Do they **really** think what we got was a solid functional foundation that just works‽


I've said it before, and I'll say it again. The detractors are a VERY LOUD peanut gallery.


If that is so, then the peanut gallery’s taste is better than Apple’s taste, which is almost as embarrassing as shipping MacOS 26 in the state it’s in.


> Their reaction? Genuine shock. They were actually concerned that developers were holding onto this position. They made it emphatically clear that Liquid Glass is absolutely moving forward, evolving, and expanding across the ecosystem.

Interesting article from Danny but it reads like it is written by a naive fanboy who hasn't been around the block enough times to realise that what Apple says is true until it isn't. The session sounded like it was staffed by one actual engineer and a suite of developer evangelists (e.g. Marketing swill).

What would an Apple marketer say about their still-new UI design system, in an Apple session setup to promote that design system, to developers who think it is a valuable use of their time to listen to such drivel?

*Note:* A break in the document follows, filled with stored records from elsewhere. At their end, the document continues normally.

Disease: heart conduction disease
Species: Rattus norvegicus
Database: Alliance of Genome Resources disease annotations
Description: A cardiovascular system disease that involves the heart's electrical conduction system.
Identifier: DOID:10273
Synonyms: conduction system disorder; heart rhythm disease
Parent terms: is a heart disease
Child terms with annotated genes: Brugada syndrome (10); short QT syndrome (5); atrioventricular block (2); sinoatrial node disease (9); atrial fibrillation (70); catecholaminergic polymorphic ventricular tachycardia (7); atrial standstill 1 (1); atrial standstill 2 (1); progressive familial heart block (2); Wolff-Parkinson-White syndrome (6)
Evidence codes: IEA electronic annotation

Associated genes (33):
- Cacna2d2 (calcium voltage-gated channel auxiliary subunit alpha2delta 2): implicated via orthology, IEA based on stj (Dme)
- Pygo2 (pygopus family PHD finger 2): implicated via orthology, IEA based on pygo (Dme)
- Kcnu1 (potassium calcium-activated channel subfamily U member 1): implicated via orthology, IEA based on slo (Dme)
- Cept1 (choline/ethanolamine phosphotransferase 1): implicated via orthology, IEA based on bbc (Dme)
- Pygo1 (pygopus family PHD finger 1): implicated via orthology, IEA based on pygo (Dme)
- Kcnk16 (potassium two pore domain channel subfamily K member 16): implicated via orthology, IEA based on Ork1 (Dme)
- Camk2b (calcium/calmodulin-dependent protein kinase II beta): implicated via orthology, IEA based on CaMKII (Dme)
- Kcnh2 (potassium voltage-gated channel subfamily H member 2): implicated via orthology, IEA based on sei (Dme)
- Chpt1 (choline phosphotransferase 1): implicated via orthology, IEA based on bbc (Dme)
- Kcnk18 (potassium two pore domain channel subfamily K member 18): implicated via orthology, IEA based on galene (Dme), sand (Dme)
- Cacna2d3 (calcium voltage-gated channel auxiliary subunit alpha2delta 3): implicated via orthology, IEA based on stj (Dme)
- Kcnk5 (potassium two pore domain channel subfamily K member 5): implicated via orthology, IEA based on Ork1 (Dme)
- Srebf2 (sterol regulatory element binding transcription factor 2): implicated via orthology, IEA based on SREBP (Dme)
- Kcnk4 (potassium two pore domain channel subfamily K member 4): implicated via orthology, IEA based on Ork1 (Dme)
- Slc6a2 (solute carrier family 6 member 2): implicated via orthology, IEA based on Slc6a2 (Mmu)
- Kcnk10 (potassium two pore domain channel subfamily K member 10): implicated via orthology, IEA based on Ork1 (Dme)
- Srebf1 (sterol regulatory element binding transcription factor 1): implicated via orthology, IEA based on SREBP (Dme)
- Kcnh7 (potassium voltage-gated channel subfamily H member 7): implicated via orthology, IEA based on sei (Dme)
- Phex (phosphate regulating endopeptidase X-linked): implicated via orthology, IEA based on Nep4 (Dme)
- Camk2a (calcium/calmodulin-dependent protein kinase II alpha): implicated via orthology, IEA based on CaMKII (Dme)
- Camk2g (calcium/calmodulin-dependent protein kinase II gamma): implicated via orthology, IEA based on CaMKII (Dme)
- Kcnk2 (potassium two pore domain channel subfamily K member 2): implicated via orthology, IEA based on Ork1 (Dme)
- Kcnh6 (potassium voltage-gated channel subfamily H member 6): implicated via orthology, IEA based on sei (Dme)
- Camk2d (calcium/calmodulin-dependent protein kinase II delta): implicated via orthology, IEA based on CaMKII (Dme)
- Etnk1 (ethanolamine kinase 1): implicated via orthology, IEA based on eas (Dme)
- Kcnma1 (potassium calcium-activated channel subfamily M alpha 1): implicated via orthology, IEA based on KCNMA1 (Hsa), slo (Dme)
- Etnk2 (ethanolamine kinase 2): implicated via orthology, IEA based on eas (Dme)
- Kcnq3 (potassium voltage-gated channel subfamily Q member 3): implicated via orthology, IEA based on KCNQ (Dme)
- Cacna2d4 (calcium voltage-gated channel auxiliary subunit alpha2delta 4): implicated via orthology, IEA based on stj (Dme)
- Kcnq5 (potassium voltage-gated channel subfamily Q member 5): implicated via orthology, IEA based on KCNQ (Dme)
- Kcnq2 (potassium voltage-gated channel subfamily Q member 2): implicated via orthology, IEA based on KCNQ (Dme)
- Pcyt2 (phosphate cytidylyltransferase 2, ethanolamine): implicated via orthology, IEA based on Pect (Dme)
- Mme (membrane metallo-endopeptidase): implicated via orthology, IEA based on Nep4 (Dme)

Further genes annotated to more specific terms (98):
- Abcc9 (ATP binding cassette subfamily C member 9)
- Ace (angiotensin I converting enzyme)
- Ager (advanced glycosylation end product-specific receptor)
- Agt (angiotensinogen)
- Agtr1a (angiotensin II receptor, type 1a)
- Agtr1b (angiotensin II receptor, type 1b)
- Agxt2 (alanine-glyoxylate aminotransferase 2)
- Alb (albumin)
- Ank2 (ankyrin 2)
- Apln (apelin)
- Bmpr1a (bone morphogenetic protein receptor type 1A)
- Cacna1c (calcium voltage-gated channel subunit alpha1 C)
- Cacna1d (calcium voltage-gated channel subunit alpha1 D)
- Cacnb2 (calcium voltage-gated channel auxiliary subunit beta 2)
- Calm1 (calmodulin 1)
- Calm3 (calmodulin 3)
- Cand2 (cullin-associated and neddylation-dissociated 2 (putative))
- Casq2 (calsequestrin 2)
- Cd36 (CD36 molecule)
- Cd40 (CD40 molecule)
- Cdkn1a (cyclin-dependent kinase inhibitor 1A)
- Crp (C-reactive protein)
- Edn1 (endothelin 1)
- Fkbp1b (FKBP prolyl isomerase 1B)
- Flt1 (Fms related receptor tyrosine kinase 1)
- Gata5 (GATA binding protein 5)
- Gja1 (gap junction protein, alpha 1)
- Gja5 (gap junction protein, alpha 5)
- Gnb2 (G protein subunit beta 2)
- Gp6 (glycoprotein 6)
- Gpd1l (glycerol-3-phosphate dehydrogenase 1 like)
- Gpd1l2 (glycerol-3-phosphate dehydrogenase 1 like 2)
- Gpx3 (glutathione peroxidase 3)
- Gsn (gelsolin)
- H19 (H19 imprinted maternally expressed transcript)
- Hcn1 (hyperpolarization-activated cyclic nucleotide-gated potassium channel 1)
- Hcn4 (hyperpolarization activated cyclic nucleotide-gated potassium channel 4)
- Hgf (hepatocyte growth factor)
- Hif1a (hypoxia inducible factor 1 subunit alpha)
- Il2 (interleukin 2)
- Il6 (interleukin 6)
- Isl1 (ISL LIM homeobox 1)
- Itgam (integrin subunit alpha M)
- Kcna5 (potassium voltage-gated channel subfamily A member 5)
- Kcnd3 (potassium voltage-gated channel subfamily D member 3)
- Kcne1 (potassium voltage-gated channel subfamily E regulatory subunit 1)
- Kcne2 (potassium voltage-gated channel subfamily E regulatory subunit 2)
- Kcne3 (potassium voltage-gated channel subfamily E regulatory subunit 3)
- Kcnj2 (potassium inwardly-rectifying channel, subfamily J, member 2)
- Kcnj5 (potassium inwardly-rectifying channel, subfamily J, member 5)
- Kcnq1 (potassium voltage-gated channel subfamily Q member 1)
- Lmna (lamin A/C)
- Map3k7 (mitogen activated protein kinase kinase kinase 7)
- Mir29a (microRNA 29a)
- Mir29b1 (microRNA 29b-1)
- Mmp1 (matrix metallopeptidase 1)
- Mmp1b (matrix metallopeptidase 1b (interstitial collagenase))
- Mmp2 (matrix metallopeptidase 2)
- Mmp3 (matrix metallopeptidase 3)
- Mmp9 (matrix metallopeptidase 9)
- Myh6 (myosin heavy chain 6)
- Myl4 (myosin, light chain 4)
- Nkx2-5 (NK2 homeobox 5)
- Nkx2-6 (NK2 homeobox 6)
- Nppa (natriuretic peptide A)
- Nup155 (nucleoporin 155)
- Ppbp (pro-platelet basic protein)
- Prkag1 (protein kinase AMP-activated non-catalytic subunit gamma 1)
- Prkag2 (protein kinase AMP-activated non-catalytic subunit gamma 2)
- Prkag3 (protein kinase AMP-activated non-catalytic subunit gamma 3)
- Ptgir (prostaglandin I2 receptor)
- Pth (parathyroid hormone)
- Rbm20 (RNA binding motif protein 20)
- Ren (renin)
- Robo1 (roundabout guidance receptor 1)
- Ryr2 (ryanodine receptor 2)
- Scn1b (sodium voltage-gated channel beta subunit 1)
- Scn2b (sodium voltage-gated channel beta subunit 2)
- Scn3b (sodium voltage-gated channel beta subunit 3)
- Scn5a (sodium voltage-gated channel alpha subunit 5)
- Serpine1 (serpin family E member 1)
- Slc4a3 (solute carrier family 4 member 3)
- Slc8a1 (solute carrier family 8 member A1)
- Slit2 (slit guidance ligand 2)
- Sod1 (superoxide dismutase 1)
- Tcf21 (transcription factor 21)
- Tecrl (trans-2,3-enoyl-CoA reductase-like)
- Tfpi (tissue factor pathway inhibitor)
- Tgfb1 (transforming growth factor, beta 1)
- Tlr2 (toll-like receptor 2)
- Tnf (tumor necrosis factor)
- Trdn (triadin)
- Trpm4 (transient receptor potential cation channel, subfamily M, member 4)
- Trpm7 (transient receptor potential cation channel, subfamily M, member 7)
- Ttn (titin)
- Vegfa (vascular endothelial growth factor A)
- Vwf (von Willebrand factor)
- Zfhx3 (zinc finger homeobox 3)
Organism: Homo sapiens
Source: miEAA, miRTarBase mature

microRNAs (49):
hsa-miR-126-5p, hsa-miR-6873-3p, hsa-miR-8069, hsa-miR-548z, hsa-miR-4727-3p, hsa-miR-98-5p, hsa-miR-4480, hsa-miR-548d-3p, hsa-miR-1264, hsa-miR-548aj-3p, hsa-miR-548ac, hsa-miR-567, hsa-miR-548j-3p, hsa-miR-548ah-3p, hsa-let-7a-5p, hsa-let-7i-5p, hsa-let-7d-5p, hsa-miR-6830-3p, hsa-miR-4257, hsa-let-7c-5p, hsa-miR-548x-3p, hsa-miR-3677-5p, hsa-miR-3926, hsa-miR-4263, hsa-miR-4500,
hsa-miR-3927-3p, hsa-miR-548am-3p, hsa-miR-6809-3p, hsa-miR-6845-3p, hsa-miR-6831-5p, hsa-miR-4460, hsa-miR-4768-5p, hsa-miR-4458, hsa-miR-548h-3p, hsa-miR-548ae-3p, hsa-miR-155-5p, hsa-miR-3184-3p, hsa-miR-548bb-3p, hsa-let-7f-5p, hsa-miR-215-5p, hsa-miR-192-5p, hsa-let-7e-5p, hsa-miR-548s, hsa-miR-297, hsa-let-7b-5p, hsa-let-7g-5p, hsa-miR-6833-3p, hsa-miR-944, hsa-miR-548aq-3p

microRNA set: GATM
# regulation of chemotaxis (GO:0050920)

Organism: Homo sapiens
Source: miEAA, GO Annotations indirect mature

microRNAs (160):
hsa-miR-6770-5p, hsa-miR-320a-3p, hsa-miR-924, hsa-miR-1304-3p, hsa-miR-34c-5p, hsa-miR-4782-3p, hsa-miR-149-3p, hsa-miR-590-3p, hsa-miR-582-5p, hsa-let-7b-5p, hsa-miR-622, hsa-miR-526b-5p, hsa-miR-630, hsa-miR-548am-3p, hsa-miR-126-3p, hsa-miR-3662, hsa-miR-1253, hsa-miR-548ae-3p, hsa-miR-30b-3p, hsa-miR-7853-5p, hsa-miR-20b-5p, hsa-miR-548x-3p, hsa-miR-670-5p, hsa-miR-548an, hsa-miR-761,
hsa-miR-3714, hsa-miR-424-5p, hsa-miR-6746-5p, hsa-miR-128-3p, hsa-miR-548aq-3p, hsa-miR-133b, hsa-miR-6778-5p, hsa-miR-1910-3p, hsa-miR-628-5p, hsa-miR-6838-5p, hsa-miR-646, hsa-let-7a-5p, hsa-miR-140-5p, hsa-miR-8066, hsa-miR-8075, hsa-miR-3689e, hsa-miR-548ah-3p, hsa-miR-6736-3p, hsa-miR-6511a-5p, hsa-miR-5581-5p, hsa-miR-6883-5p, hsa-miR-195-5p, hsa-miR-4446-5p, hsa-miR-6787-3p, hsa-miR-15b-5p,
hsa-miR-503-5p, hsa-miR-33a-3p, hsa-miR-103a-3p, hsa-miR-3153, hsa-miR-5187-3p, hsa-miR-26b-5p, hsa-miR-6757-5p, hsa-miR-9-5p, hsa-miR-4297, hsa-miR-6510-5p, hsa-miR-769-5p, hsa-miR-96-5p, hsa-miR-497-5p, hsa-miR-635, hsa-miR-146a-5p, hsa-miR-224-5p, hsa-miR-483-5p, hsa-miR-331-3p, hsa-miR-2276-3p, hsa-miR-548aj-3p, hsa-miR-4719, hsa-miR-375-3p, hsa-miR-143-3p, hsa-miR-139-5p, hsa-miR-3617-3p,
hsa-miR-4764-5p, hsa-miR-3689c, hsa-miR-627-5p, hsa-miR-192-3p, hsa-miR-6780a-5p, hsa-miR-891b, hsa-miR-1273h-5p, hsa-miR-6733-5p, hsa-miR-4524b-5p, hsa-miR-6779-5p, hsa-miR-16-5p, hsa-miR-150-5p, hsa-miR-6774-5p, hsa-miR-339-5p, hsa-miR-3163, hsa-miR-455-3p, hsa-miR-7106-5p, hsa-miR-1827, hsa-miR-27a-3p, hsa-miR-544a, hsa-miR-5189-3p, hsa-miR-4727-5p, hsa-miR-146b-5p, hsa-miR-3689d, hsa-miR-3689b-3p,
hsa-miR-4291, hsa-miR-34a-5p, hsa-miR-1262, hsa-miR-204-5p, hsa-miR-494-3p, hsa-miR-214-3p, hsa-miR-8077, hsa-miR-4695-3p, hsa-miR-4728-5p, hsa-miR-3689a-5p, hsa-miR-105-5p, hsa-miR-215-5p, hsa-miR-181a-5p, hsa-miR-3689b-5p, hsa-miR-6799-5p, hsa-miR-3161, hsa-miR-5006-3p, hsa-miR-298, hsa-miR-29b-3p, hsa-miR-4701-3p, hsa-miR-129-5p, hsa-miR-15a-5p, hsa-miR-9-3p, hsa-miR-580-3p, hsa-miR-6736-5p,
hsa-miR-335-5p, hsa-miR-3612, hsa-miR-494-5p, hsa-miR-4755-5p, hsa-miR-8068, hsa-miR-146a-3p, hsa-miR-6738-3p, hsa-miR-6785-5p, hsa-miR-138-5p, hsa-miR-6890-3p, hsa-miR-3689f, hsa-miR-650, hsa-miR-922, hsa-miR-4776-3p, hsa-miR-3689a-3p, hsa-miR-4772-3p, hsa-miR-548j-3p, hsa-miR-1233-5p, hsa-miR-218-5p, hsa-miR-192-5p, hsa-miR-130a-3p, hsa-miR-6885-3p, hsa-miR-4668-5p, hsa-miR-451b, hsa-miR-5001-3p,
hsa-miR-6739-5p, hsa-miR-8485, hsa-miR-3619-5p, hsa-miR-140-3p, hsa-miR-4524a-5p, hsa-miR-139-3p, hsa-miR-130b-3p, hsa-miR-663a, hsa-miR-6741-5p, hsa-miR-5582-3p
Organism: Homo sapiens
Source: ChEA3, ARCHS4 co-expression library
Content: the 300 genes whose expression follows the factor's most closely across public RNA-seq samples

Co-expressed genes (300):
UPF1, BEX4, DNM2, KPNB1, HNRNPUL1, MYH9, PRRC2A, ACIN1, TLN1, HNRNPL, GSTA4, U2AF2, SRRM2, SUPT6H, KMT2D, NACC1, UBR4, INCENP, GATAD2A, EIF4G1, IGF2R, MLLT11, YWHAQ, SKP1, KDM5C,
SP1, HDGF, MYO9B, INPPL1, GABARAPL2, DAZAP1, ACTN4, TRIM25, PPP6R1, GCN1, PBX2, DHPS, MINK1, IQGAP1, PLCB3, PCNX3, BEX2, ZNF627, GABARAP, SPAG16, TRRAP, LMNB1, SRP9, FBRS, RCC2,
SKI, TUBA1A, FLNA, ERF, BAG6, ATAT1, STRN4, LMNB2, REXO1, PYURF, SEC16A, NBDY, FAM120A, CIC, GET1, NUFIP2, ZC3H7B, SYMPK, PRKCSH, EID1, NOP9, LRRC59, TRIM28, MGAT4B, LASP1,
BLTP2, HNRNPUL2-BSCL2, TCF20, SCG3, GANAB, PFN2, INTS1, HCFC1, RRBP1, FXYD6, SNRPN, UGGT1, SBNO2, PAIP2, MOGS, NREP, PIEZO1, ZNF598, KDM2A, CRMP1, RAD23B, HUWE1, PICALM, ATP6V1G1, BEX1,
NPLOC4, NCAPD2, NCOR2, ZDHHC5, TRIP12, TAOK2, LENG8, TRAF7, CARM1, CDC42BPB, ACTR10, TNRC18, ELF4, SCAMP1, ESD, KMT2B, YBX1, MTLN, ZBTB7B, WDR1, B4GALT5, ANAPC13, CLUH, WDR83OS, CAPN15,
EEF2, PKIA, ATXN2L, IPO7, LAMTOR5, BLCAP, SCRIB, KHNYN, ATXN7L3, ATP6V1D, SSBP2, CHD4, SLC6A6, PHRF1, GNB1, AP3D1, LARP1, POM121, BCL9L, COA3, TCEAL1, TMEM14A, DOT1L, SBF1, SEPTIN9,
ARF3, MAGED4B, NOTCH2, VASP, ITPR3, SRCAP, DYNLT1, RAB35, DCTN3, MAGEH1, DCLRE1CP1, SH3BP5L, ARHGEF11, GNG2, DIAPH1, FUS, EMC4, MYO1E, KIFC1, MARK2, PRR12, SMCR8, GLYR1, ANKRD52, CAD,
ERGIC1, INF2, DNAJC5, TSPAN3, EIF3B, SCAF1, HNRNPU, OGFR, ATXN10, GPR107, WNK1, CHMP4B, PRKDC, COX14, EPN1, ARHGEF2, DPYSL2, SEC11C, PAFAH1B3, SNRNP70, RAPGEF1, HIRA, LAMP1, PPP1R9B, MCL1,
VARS1, EHBP1L1, TMEM259, SLC16A3, ATRAID, PRPF19, RPS6KA4, POLE, RTL8C, CNOT1, FURIN, NIBAN2, MSN, HNRNPAB, UBTF, SF1, TAF15, SART1, LINC00674, STAT6, TKT, PKM, EP300, PLXNB2, ATP1A1,
MAGED1, SLC4A2, MPV17, VDAC3, ATP11A, GTF3C1, FOSL2, MAGED2, ATAD3A, STMN1, ACTN1, SYNJ2BP-COX16, FAM110B, AKT1, SRP14, CENPS, SARAF, PDE6D, NOL4, PRPF8, MPRIP, ARAP1, MTA2, RNF169, PATL1,
CSNK1G2, ZMIZ2, CPSF7, SSRP1, XPO6, CIBAR1, PITPNM1, SLC25A4, NBEAL2, NDUFB11, LEPROTL1, ABL1, MAFG, GRK2, TAF7, SNAPIN, SFPQ, MAFK, ATP6V0E2, IRAK1, TUSC3, SGCB, ARL3, CUEDC2, SMG5,
DHX38, LRP10, ARFGAP1, NDUFS4, CDK12, URB1, VBP1, DDX42, TMEM126A, FUNDC2, SLC7A1, HSBP1, SF3A1, ARHGDIA, BSCL2, ACTR2, COMMD1, COX7A2L, DLST, JPT1, TFE3, SAP18, BAZ2A, ZC2HC1A, COMMD10

Transcription factor: ZNF32 (zinc finger protein 32)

"Yeah, despite a long history of design leadership, we're actually not that great at UI anymore and we released a half-baked UI which prioritises gimmicks over usability. Sure everyone who is a long time user generally hates it. And general consumers don't seem excited or interested by it. But, we're going to keep at it because, well, we've run out of genuine skill and insight. So our attempt at Aqua 2.0 failed. So what. It doesn't really matter as we make a ton of money as part of a mobile ecosystem duopoly. Enough money that we can pretend that we are still good at UI design, and run our software design legacy into the ground for at least the next two decades. We're happy to coast on prior successes and our predatory business practices. What are you going to do about it?"

Do I think Liquid Glass will be "rolled back"?

No - after the ongoing Apple Intelligence debacle, Apple cannot afford another highly visible public retreat.

Will Liquid Glass evolve? Of course.

And if Apple is still capable of taking on feedback and criticism, it should evolve by honestly re-thinking and changing some of the most egregious issues.

From the very start Apple also hasn't been honest about what I think are two of the true goals of Liquid Glass:
1. Reduce implementation costs for Apple by providing a "write once, run anywhere" UI across all of their operating systems. Having differentiated UIs for their devices must have become too high a time and engineering cost to continue internally.
2. Ensure clear differentiation from cross-platform UI frameworks like Electron etc. So much of Liquid Glass seems to be based upon the premise of how can a UI toolkit be designed so that is difficult to replicate using web technologies. Glass effects, morphing and stretching content, overwrought visuals for simple controls (toggles etc), HDR effects. These are some of the gimmicks that seem to be implemented primarily so that it is simple to tell what is a native 'Liquid Glass' app and what is an app built use other cross-platform UI frameworks.


Keep in mind that we learned Alan Dye isn’t the only one responsible for Liquid Glass.

The Apple team Danny mentioned is actually “Developer Relations and Design Evangelists.”

This means it is the wrong team to ask, and it is the wrong question to begin with.

The question really should be something like: “When are we going to see as much care put into macOS as we see in iOS?”

I would bet the honest answer is that it will happen once the Mac becomes as profitable as the iPhone.

Until then what was once insanely great will turn even more greatly insane.


Anonymous: you can keep saying that, but it doesn’t make it true. It also doesn’t make Liquid Glass good.

Macs used to be far better than Linux or Windows machines in terms of design and lack of paper cuts, but it is increasingly not the case.